I've had these crystals in the condenser so thick that they clogged the condenser. I dropped some water on top of them, but had not taken the flask out of the oil bath. The water would not dissolve all of the crystals...and I started to tamp them down with a thermometer and fortunately realized the flask had to be building pressure inside it. I removed it from the heat and let it cool and thus narrowly escaped blowing HI all over the cieling and myself.
The reactions where I had this happen were all on the low end range of the amount of water in the reaction.

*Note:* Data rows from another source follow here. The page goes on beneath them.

Primary amine metabolism in Escherichia coli 99 0670
Subsystem of AGORA2 Escherichia coli 99 0670, a genome-scale metabolic model of Escherichia coli 99 0670, version 2.01. It holds 3 reactions and 4 genes.

- p-Hydroxyphenylethanolamine <=> (4-hydroxyphenyl)acetaldehyde + Ammonium in the cytosol. Octopamine hydro-lyase (deaminating), encoded by WP_000174589.1 or BC77_RS09710.
- FAD + H2O + trimethylamine => FADH2 + H+ + Trimethylamine N-oxide in the cytosol. NADH:trimethylamine-N-oxide oxidoreductase, irreversible, encoded by BC77_RS11785 or BC77_RS17180.
- 2 H+ + NADH + Trimethylamine N-oxide => H2O + NAD+ + trimethylamine in the cytosol. NADH:trimethylamine-N-oxide oxidorductase, irreversible, encoded by BC77_RS17180 or BC77_RS11785.

Genes: BC77_RS11785, BC77_RS17180, WP_000174589.1, BC77_RS09710
bit25955-sup-0003-suppdata-s3 (SifIngi/adipic_acid_cell_factory_design): Thiamine Metabolism
Organism: an organism or community that the file does not name
14 reactions and 4 genes.

1. 4-amino-5-hydroxymethyl-2-methylpyrimidine synthetase (AHMMPS)
   2 H+ + 5-amino-1-(5-phospho-D-ribosyl)imidazole => Phosphate + 4-Amino-5-hydroxymethyl-2-methylpyrimidine + Glycolaldehyde  (cytoplasm)

2. hydroxymethylpyrimidine kinase (ATP) (HMPK1), EC 2.7.1.49
   ATP + 4-Amino-5-hydroxymethyl-2-methylpyrimidine => H+ + ADP + 4-Amino-2-methyl-5-phosphomethylpyrimidine  (cytoplasm)
   Genes: CTRG_01185

3. phosphomethylpyrimidine kinase (PMPK), EC 2.7.1.49
   ATP + 4-Amino-2-methyl-5-phosphomethylpyrimidine => ADP + 2-Methyl-4-amino-5-hydroxymethylpyrimidine diphosphate  (cytoplasm)
   Genes: CTRG_01185

4. thiamine-phosphate diphosphorylase (TMPPP), EC 2.7.1.50
   H+ + 4-Methyl-5-(2-phosphoethyl)-thiazole + 2-Methyl-4-amino-5-hydroxymethylpyrimidine diphosphate => Diphosphate + Thiamin monophosphate  (cytoplasm)
   Genes: CTRG_02560

5. thiamin phosphatase (THMP), EC 3.1.3.2
   H2O + Thiamin monophosphate => Phosphate + Thiamin  (cytoplasm)

6. thiamine diphosphokinase (TMDPK), EC 2.7.6.2
   ATP + Thiamin => H+ + AMP + Thiamine diphosphate  (cytoplasm)
   Genes: CTRG_03190

7. thiamine-diphosphate kinase (TMDPPK), EC 2.7.6.2
   ATP + Thiamine diphosphate => ADP + Thiamin triphosphate  (cytoplasm)
   Genes: CTRG_03190

8. thiamine-phosphate kinase (TMPKr)
   ATP + Thiamin monophosphate <=> ADP + Thiamine diphosphate  (cytoplasm)

9. thiaminase (TMN), EC 3.5.99.2
   H2O + Thiamin => H+ + 4-Amino-5-hydroxymethyl-2-methylpyrimidine + 4-Methyl-5-(2-hydroxyethyl)-thiazole  (cytoplasm)

10. hydroxyethylthiazole kinase (HETZK), EC 2.7.1.50
   ATP + 4-Methyl-5-(2-hydroxyethyl)-thiazole => H+ + ADP + 4-Methyl-5-(2-phosphoethyl)-thiazole  (cytoplasm)
   Genes: CTRG_02560

11. thiamin diphosphatase, extracellular (THMDPe), EC 3.1.3.2
   2 H2O + Thiamine diphosphate => H+ + 2 Phosphate + Thiamin  (extracellular)
   Genes: CTRG_03175

12. thiamin phosphatase, extracellular (THMPe), EC 3.1.3.2
   H2O + Thiamin monophosphate => Phosphate + Thiamin  (extracellular)
   Genes: CTRG_03175

13. thiazole phosphate synthesis (xylulose 5-phosphate), yeast-specific (THZPSN1_SC)
   H+ + Glycine + L-Cysteine + O-Acetyl-L-homoserine + D-Xylulose 5-phosphate => Pyruvate + 3 H2O + CO2 + 4-Aminobutanoate + Acetate + Ammonium + 4-Methyl-5-(2-phosphoethyl)-thiazole  (cytoplasm)

14. thiazole phosphate synthesis (ribose 5-phosphate), yeast-specifc (THZPSN2_SC)
   H+ + Glycine + alpha-D-Ribose 5-phosphate + L-Cysteine + O-Acetyl-L-homoserine => Pyruvate + 3 H2O + CO2 + 4-Aminobutanoate + Acetate + Ammonium + 4-Methyl-5-(2-phosphoethyl)-thiazole  (cytoplasm)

I don't seem to see the phenomenon when I use at least 0.8ml H2O per gram of pseudo (which is really saying 0.8 ml H2O to 1.2 gm of I2. I was testing the envelope at the time trying to establish some personal ratio for water to use in the PIE reaction. (I settled on 1.0 to 1.1 ml per 1.2 gm I2 and a thirty six hour reflux, because of personal preferences on temperature and time of reflux.)
I noted the formation of the crystals and their relationship to the moisture content of the reaction long before I started doing long wet refluxes. I noted them when the reaction "cooked down" to a thick state in my early days. Back then, I would add more water and cook it down to a thick state a couple of times before believing it was magically "done." I considered the crystals forming as a sign of success. It is, but only incidentally. Most of my failures at the time were red P related, and caused by less than clean pseudo, so the formation of those crystals did at least indicate my P was still clean enough to react.
I also note that PI3 formation seems to be more prominent when there is an excess of P and I2 available for the pseudo to be reduced. The water used was low for the amount of P and I2, but not for the pseudo. Tying the water amount to the I2 rather than pseudo would prevent this, and still give the same concentration of HI as the more common ratios would.
I once wondered if the formation of PI3 might be incidentally related to the progress of the reduction of pseudo to meth, reasoning that as there was less pseudo to be reduced, no more HI was produced. The problem with this is that it assumes that the I2 and P know what is going on and plan accordingly. I rather doubt that is involved.
Shorty: I used to get the PI3 crystals in the neck of the flask doing hypo reactions using concentrated hypo. When using it straight from the container without concentrating it, and refluxing for a longer time, I never got the PI3 crystals, but I never cooked for more than about five or six hours even with the 50% hypo. The difference? Might be the ratio of phosphorous to H20 in the reaction. More phosphorous for the same amount of water might result in some phosphorous tying up some I2 and taking it out of the reaction as PI3. I think just adding a little water to rinse down the PI3 crystals would be all I would add to a hypo cook, but you do more of these than I do, since I haven't been doing them at all of late.